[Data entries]
= Beginning of Section =
# Leucine Biosynthesis (SMP0394712)

Organism: Campylobacter coli JV20
Category: Metabolite Pathway / Metabolic
Propagated by homology from SMP0000831

## Description
Leucine biosynthesis involves a five-step conversion process starting with the valine precursor 2-keto-isovalerate interacting with acetyl-CoA and water through a 2-isopropylmalate synthase resulting in Coenzyme A, hydrogen Ion and 2-isopropylmalic acid. The latter compound reacts with isopropylmalate isomerase which dehydrates the compound resulting in a Isopropylmaleate. This compound reacts with water through a isopropylmalate isomerase resulting in 3-isopropylmalate. This compound interacts with a NAD-driven D-malate / 3-isopropylmalate dehydrogenase results in 2-isopropyl-3-oxosuccinate. This compound interacts spontaneously with hydrogen resulting in the release of carbon dioxide and ketoleucine. Ketoleucine interacts in a reversible reaction with L-glutamic acid through a branched-chain amino-acid aminotransferase resulting in Oxoglutaric acid and L-leucine. L-leucine can then be exported outside the cytoplasm through a transporter: L-amino acid efflux transporter. In the final step, ketoleucine can be catalyzed to form L-leucine by branched-chain amino-acid aminotransferase (IlvE) and tyrosine aminotransferase (TryB). L-Glutamic acid can also be transformed into oxoglutaric acid by these two enzymes. Tyrosine aminotransferase can be suppressed by lecuine, and inhibited by 2-keto-isovarlerate and its end product, tyrosine. 2-ketoisocaproate can not be introduced if 2-keto-isovarlerate inhibit TyrB and IlvE is absent.
Organism: Homo sapiens
Category: Metabolite Pathway / Metabolic

Steps
1. NADH + Dihydroxyacetone phosphate + Hydrogen Ion => NAD + Glycerol 3-phosphate; catalysed by Glycerol-3-phosphate dehydrogenase [NAD(+)], cytoplasmic (GPD1)
2. Palmityl-CoA + Glycerol 3-phosphate => Coenzyme A + LPA(16:0/0:0); catalysed by Glycerol-3-phosphate acyltransferase 1, mitochondrial (GPAM)
3. Osbondoyl-CoA + LPA(16:0/0:0) => Coenzyme A + PA(16:0/22:5(4Z,7Z,10Z,13Z,16Z)); catalysed by 1-acyl-sn-glycerol-3-phosphate acyltransferase alpha (AGPAT1)
4. Water + PA(16:0/22:5(4Z,7Z,10Z,13Z,16Z)) => DG(16:0/22:5(4Z,7Z,10Z,13Z,16Z)/0:0) + Phosphate; catalysed by Phosphatidate phosphatase LPIN1 (LPIN1)
5. Stearoyl-CoA + DG(16:0/22:5(4Z,7Z,10Z,13Z,16Z)/0:0) => Coenzyme A + TG(16:0/22:5(4Z,7Z,10Z,13Z,16Z)/18:0); catalysed by Diacylglycerol O-acyltransferase 1 (DGAT1)

Linked pathways
Glycolysis via Dihydroxyacetone phosphate

Proteins
Glycerol-3-phosphate acyltransferase 1, mitochondrial (GPAM, Q9HCL2); Glycerol-3-phosphate dehydrogenase [NAD(+)], cytoplasmic (GPD1, P21695); 1-acyl-sn-glycerol-3-phosphate acyltransferase alpha (AGPAT1, Q99943); Diacylglycerol O-acyltransferase 1 (DGAT1, O75907); Phosphatidate phosphatase LPIN1 (LPIN1, Q14693)

Metabolites
Coenzyme A; DG(16:0/22:5(4Z,7Z,10Z,13Z,16Z)/0:0); Dihydroxyacetone phosphate; Glycerol 3-phosphate; Hydrogen Ion; LPA(16:0/0:0); NAD; NADH; Osbondoyl-CoA; PA(16:0/22:5(4Z,7Z,10Z,13Z,16Z)); Palmityl-CoA; Phosphate; Stearoyl-CoA; TG(16:0/22:5(4Z,7Z,10Z,13Z,16Z)/18:0); Water

Summary
A triglyceride (TG, triacylglycerol, TAG, or triacylglyceride) is an ester derived from glycerol and three fatty acids. Triglycerides are the main constituents of body fat in humans and other animals, as well as vegetable fat. They are also present in the blood to enable the bidirectional transference of adipose fat and blood glucose from the liver, and are a major component of human skin oils. (Wikipedia) De novo biosynthesis of triglycerides is also known as the phosphatidic acid pathway, and it is mainly associated with the liver and adipose tissue. All membrane-localized enzymes are coloured dark green in the image. First, dihydroxyacetone phosphate (or glycerone phosphate) from glycolysis is used by the cytosolic enzyme glycerol-3-phosphate dehydrogenase [NAD(+)] to synthesize sn-glycerol 3-phosphate. Second, the mitochondrial outer membrane enzyme glycerol-3-phosphate acyltransferase esterifies an acyl-group to the sn-1 position of sn-glycerol 3-phosphate to form 1-acyl-sn-glycerol 3-phosphate (lysophosphatidic acid or LPA). The next three steps are localized to the endoplasmic reticulum membrane. The enzyme 1-acyl-sn-glycerol-3-phosphate acyltransferase converts LPA into phosphatidic acid (1,2-diacyl-sn-glycerol 3-phosphate) by esterifying an acyl-group to the sn-2 position of the glycerol backbone. Next, magnesium-dependent phosphatidate phosphatase catalyzes the conversion of phosphatidic acid into diacylglycerol. Last, the enzyme diacylglycerol O-acyltransferase synthesizes triacylglycerol from diacylglycerol and a fatty acyl-CoA.

References
PMID 18238778, PMID 21873652, PMID 16214399, PMID 8944226, PMID 24549054, PMID 7772607, PMID 14702039, PMID 17974005

Pathway: De Novo Triacylglycerol Biosynthesis TG(16:0/22:5(4Z,7Z,10Z,13Z,16Z)/18:0) (SMP0018071, PW018946)
Exchange and demand reactions in an organism or community that the file does not name
Subsystem of S34_minglc_871_04-11-2021 (andreas-wagner-uzh/community-assembly-2022), a genome-scale metabolic model of an organism or community that the file does not name. It holds 315 reactions.

Boundary reactions, extracellular space, leaves the system: g3ps; Glucuronate; kdo2-lipid iva; D-Lactate; progly; 3'-CMP; octanoate; Succinate; Pyruvate; Acetaldehyde; malttr; hacolipa; acolipa; glyc3p; ttdca; din; udpacgal; gtp; for; chol; 3amp; glcr; no; 3gmp; gal; idon-L; fald; 3ump; tyr-L; trp-L; D-Malate; acmum; tyrp; tre; adn; cit; csn; fuc-L; arab-L; pppn; ins; udpgal; g3pi; galctn-L; dca; tma; butso3; so2; ddca; cgly; LalaDgluMdapDala; manglyc; adocbl; malthx; ala-L; gly; gthrd; fecrm; xyl-D; fe3; maltpt; no3; so3; cys-D; melib; lipa_cold; skm; feenter; asn-L; cytd; xylu-L; fe3dhbzs; feoxam; udpg; oxam; ptrc; thm; dgmp; ac; peamn; duri; cpgn; 4hba; acac; cys-L; uacgam; gmp; glyc; 3hcinnm; gam6p; his-L; eca4colipa; h2o2; etoh; gua; ade; ump; 23cump; sulfac; rib-D; acgam; 12ppd-R; nac; xmp; 12ppd-S; cbl1; 3hpppn; colipa; 4-hydroxy-5-methyl-3(2H)-furanone; gam; cpgn-un; metsox-S-L; dump; ser-D; cu; 2,5-Diaminopentanoate; tmao; thrp; halipa; fruur; gln-L; glyb; no2; 23cgmp; pro-L; acnam; hdca; n2o; lys-L; akg; hxan; frulys; ile-L; uri; mso3; pacald; lipa; lac-L; man6p; 23dappa; 26dap-M; glyald; taur; 23ccmp; enlipa; pnto-R; dimp; fe3hox; dtmp; glyc2p.

Boundary reactions, extracellular space, leaves the system: gdp; psclys; 2ddglcn; dms; nmn; ppt; mnl; Sorbitol; 5dglcn; alltn; acser; 34dhpac; hxa; tym; tartr-L; inost; g3pg; 14glucan; alaala; but; cmp; ppa; enter; ser-L; f6p; galct-D; anhgm; xtsn; etha; aacald; asp-L; ura; dAMP; fe3dcit; 4abut; metsox-R-L; rmn; 15dap; xan; dopa; glyclt; 23camp; fru; ocdcea; ocdca; galur; pser-L; dcyt; thr-L; hdcea; malt; fe3hox-un; tcynt; gal1p; hom-L; met-D; indole; r5p; g1p; dha; thym; g3pc; sucr; ttdcea; dgsn; lyx-L; acgam1p; orot; galctn-D; cyan; met-L; ppal; cynt; thymd; dad-2; isetac; Fumarate; tsul; leu-L; ethso3; h2s; LalaDgluMdap; gal-bD; ascb-L; pheme; imp; val-L; gsn; ala-B; glu-L; arg-L; dmso; all-D; amp; minohp; urea; acmana; arbtn; arbtn; g3pe; h2; dcmp; fecrm-un; Glycerate; 5'-deoxyribose; acgal; feoxam-un; galt; maltttr; lcts; agm; ala-D; glcn; mmet; spmd; glcur1p; udpglcur; g6p; acgal1p; phe-L; man; mal-L; 4hoxpacd; 3-Hydroxypropanoate; C01013; 5-Methylthio-D-ribose; C03089; L-alanine-D-glutamate; L-alanine-L-glutamate; Arbutin; C06186; Aerobactin; Biotin; C00120; N,N'-diacetylchitobiose; C01674; Core oligosaccharide lipid A diphosphate; fe3hox-un; feoxam-un; L-Galactonate; C15930; Lipoate; C00725; Methanol; C00132; metsox_S__L_e; L-Methionine Sulfoxide; Pyridoxamine; C00534; Pyridoxal; C00250; Pyridoxine; C00314; Quinate; C00296; D-tartrate; C02107.

Boundary reactions, extracellular space, both ways: mg2; o2; cu2; so4; glc-D; pi; h2o; ca2; co2; mobd; Chloride; fe2; mn2; ni2; zn2; cobalt2; k; h; nh4; Chloride; C00698.

Boundary reactions, cytosol, leaves the system: amob; aacald.
Porphyrin and chlorophyll metabolism in Actinobacillus succinogenes (strain ATCC 55618 / 130Z)
Subsystem of Path2Models BMID000000140364, a genome-scale metabolic model of Actinobacillus succinogenes (strain ATCC 55618 / 130Z). It holds 25 reactions and 27 genes.
The model assigns no subsystems; reactions are grouped by the KEGG pathway of their KEGG reaction. Arrows are two-way because the pipeline did not curate directions.

1. protoheme ferro-lyase (protoporphyrin-forming), EC 4.99.1.1
   2 H(+) + heme b <=> Fe(2+) + Protoporphyrin  (intracellular)
   Genes: Asuc_1562 or MetaCyc_GHDX_1632_MONOMER

2. Fe(II):oxygen oxidoreductase, EC 1.16.3.1
   4 H(+) + 4 Fe(2+) + dioxygen <=> 4 Fe(3+) + 2 H2O  (intracellular)
   Genes: Asuc_1607 or Asuc_1608 or MetaCyc_GHDX_1677_MONOMER or MetaCyc_GHDX_1678_MONOMER

3. S-Adenosyl-L-methionine:uroporphyrin-III C-methyltransferase, EC 4.99.1.4
   H(+) + 2 H(+) + siroheme <=> Fe(2+) + sirohydrochlorin  (intracellular)
   Genes: Asuc_1691

4. S-Adenosyl-L-methionine:uroporphyrin-III C-methyltransferase, EC 1.3.1.76, 2.1.1.107
   H(+) + NADH(2-) + sirohydrochlorin <=> NAD(+) + dihydrosirohydrochlorin  (intracellular)
   Genes: Asuc_1691

5. S-adenosyl-L-methionine:uroporphyrin-III C-methyltransferase, EC 2.1.1.107
   H(+) + 2 S-adenosyl-L-homocysteine + dihydrosirohydrochlorin <=> 2 S-adenosyl-L-methionine + uroporphyrinogen III(8-)  (intracellular)
   Genes: Asuc_0354 or Asuc_1691

6. coproporphyrinogen-III:S-adenosyl-L-methionine oxidoreductase(decarboxylating), EC 1.3.99.22
   2 CO(2) + 2 5'-deoxyadenosine + protoporphyrinogen(2-) + 2 L-methionine zwitterion <=> 2 S-adenosyl-L-methionine + coproporphyrinogen III(4-)  (intracellular)
   Genes: Asuc_0382 or Asuc_1871 or MetaCyc_GHDX_400_MONOMER or MetaCyc_GHDX_1951_MONOMER

7. S-adenosyl-L-methionine:magnesium-protoporphyrin-IX O-methyltransferase, EC 2.1.1.11
   S-adenosyl-L-homocysteine + magnesium-protoporphyrin IX 13-monomethyl ester <=> S-adenosyl-L-methionine + Mg-protoporphyrin  (intracellular)

8. Magnesium-protoporphyrin IX chelatase, EC 6.6.1.1
   H2O + ATP + Mg(2+) + Protoporphyrin <=> 3 H(+) + ADP + phosphate + Mg-protoporphyrin  (intracellular)
   Genes: MetaCyc_GHDX_523_MONOMER

9. Uroporphyrinogen-III carboxy-lyase, EC 4.1.1.37
   4 H(+) + uroporphyrinogen III(8-) <=> 4 CO(2) + coproporphyrinogen III(4-)  (intracellular)
   Genes: Asuc_1982 or MetaCyc_GHDX_2062_MONOMER

10. Uroporphyrinogen I carboxy-lyase, EC 4.1.1.37
   4 H(+) + uroporphyrinogen I <=> 4 CO(2) + coproporphyrinogen I  (intracellular)
   Genes: Asuc_1982 or MetaCyc_GHDX_2062_MONOMER

11. Coproporphyrinogen:oxygen oxidoreductase(decarboxylating), EC 1.3.3.3
   2 H(+) + dioxygen + coproporphyrinogen III(4-) <=> 2 CO(2) + 2 H2O + protoporphyrinogen(2-)  (intracellular)
   Genes: Asuc_0382 or Asuc_1871

12. protoporphyrinogen IX:menaquinone oxidoreductase, EC 1.3.5.3
   Protoporphyrin + 3 Menaquinol <=> protoporphyrinogen(2-) + 3 Menaquinone  (intracellular)
   Genes: Asuc_0513

13. protoporphyrinogen-IX:oxygen oxidoreductase, EC 1.3.3.4
   3 hydrogen peroxide + Protoporphyrin <=> protoporphyrinogen(2-) + 3 dioxygen  (intracellular)
   Genes: Asuc_0513 or MetaCyc_GHDX_531_MONOMER

14. magnesium-protoporphyrin-IX 13-monomethyl ester,NADPH:oxygen oxidoreductase (hydroxylating), EC 1.14.13.81
   H2O + NADP(+) + 131-hydroxy-magnesium-protoporphyrin IX 13-monomethyl ester <=> H(+) + dioxygen + NADPH + magnesium-protoporphyrin IX 13-monomethyl ester  (intracellular)

15. magnesium-protoporphyrin-IX 13-monomethyl ester,NADPH:oxygen oxidoreductase (hydroxylating), EC 1.14.13.81
   2 H2O + NADP(+) + 131-oxo-magnesium-protoporphyrin IX 13-monomethyl ester <=> H(+) + dioxygen + NADPH + 131-hydroxy-magnesium-protoporphyrin IX 13-monomethyl ester  (intracellular)

16. magnesium-protoporphyrin-IX 13-monomethyl ester,NADPH:oxygen oxidoreductase (hydroxylating), EC 1.14.13.81
   2 H2O + NADP(+) + divinyl protochlorophyllide a <=> H(+) + dioxygen + NADPH + 131-oxo-magnesium-protoporphyrin IX 13-monomethyl ester  (intracellular)

17. Hydroxymethylbilane hydro-lyase(cyclizing), EC 4.2.1.75
   H2O + uroporphyrinogen III(8-) <=> preuroporphyrinogen(8-)  (intracellular)
   Genes: Asuc_0355

18. porphobilinogen:(4-[2-carboxyethyl]-3-[carboxymethyl]pyrrol-2-yl)methyltransferase (hydrolysing), EC 2.5.1.61, 4.2.1.24, 4.3.1.8
   H2O + 4 porphobilinogen(1-) <=> 4 NH4(+) + preuroporphyrinogen(8-)  (intracellular)
   Genes: Asuc_0356

19. 5-aminolevulinate hydro-lyase (adding 5-aminolevulinate and cyclizing; porphobilinogen-forming), EC 4.2.1.24
   H(+) + 2 H2O + porphobilinogen(1-) <=> 2 5-aminolevulinate  (intracellular)
   Genes: Asuc_0667 or MetaCyc_GHDX_695_MONOMER

20. (S)-4-Amino-5-oxopentanoate 4,5-aminomutase, EC 5.4.3.8
   5-aminolevulinate <=> (S)-4-amino-5-oxopentanoic acid zwitterion  (intracellular)
   Genes: Asuc_1761 or MetaCyc_GHDX_1835_MONOMER

21. L-glutamate-semialdehyde: NADP+ oxidoreductase(L-glutamyl-tRNA(Glu)-forming), EC 1.2.1.70
   H(+) + NADPH + L-glutamyl-tRNA(Glu) <=> (S)-4-amino-5-oxopentanoic acid zwitterion + NADP(+) + tRNA(Glu)  (intracellular)
   Genes: Asuc_1116 or MetaCyc_GHDX_1180_MONOMER

22. Chlorophyllide-a:NADP+ 7,8-oxidoreductase, EC 1.3.1.33
   H(+) + NADPH + monovinyl protochlorophyllide a <=> NADP(+) + chlorophyllide a  (intracellular)

23. ATP-dependent ferredoxin:protochlorophyllide-a 7,8-oxidoreductase, EC 1.3.7.7
   reduced ferredoxin + 2 ATP + chlorophyllide a <=> oxidized ferredoxin + 2 ADP + 2 phosphate + monovinyl protochlorophyllide a  (intracellular)

24. chlorophyllide-a:NADP+ oxidoreductase, EC 1.3.1.33, 1.3.1.75
   H(+) + NADPH + divinyl protochlorophyllide a <=> NADP(+) + monovinyl protochlorophyllide a  (intracellular)

25. L-glutamate:tRNA(Glu) ligase (AMP-forming), EC 6.1.1.17, 6.1.1.24
   ATP + L-glutamate + tRNA(Glu) <=> diphosphate(3-) + AMP + L-glutamyl-tRNA(Glu)  (intracellular)
   Genes: Asuc_0555 or MetaCyc_GHDX_580_MONOMER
= End of Section =
Which lines run from the one holding "4 H(+) + 4 Fe(2+)" through the one holding "C-methyltransferase, EC 4.99.1.4" in the records above? Repeat them exactly, both included, and nothing more.

   4 H(+) + 4 Fe(2+) + dioxygen <=> 4 Fe(3+) + 2 H2O  (intracellular)
   Genes: Asuc_1607 or Asuc_1608 or MetaCyc_GHDX_1677_MONOMER or MetaCyc_GHDX_1678_MONOMER

3. S-Adenosyl-L-methionine:uroporphyrin-III C-methyltransferase, EC 4.99.1.4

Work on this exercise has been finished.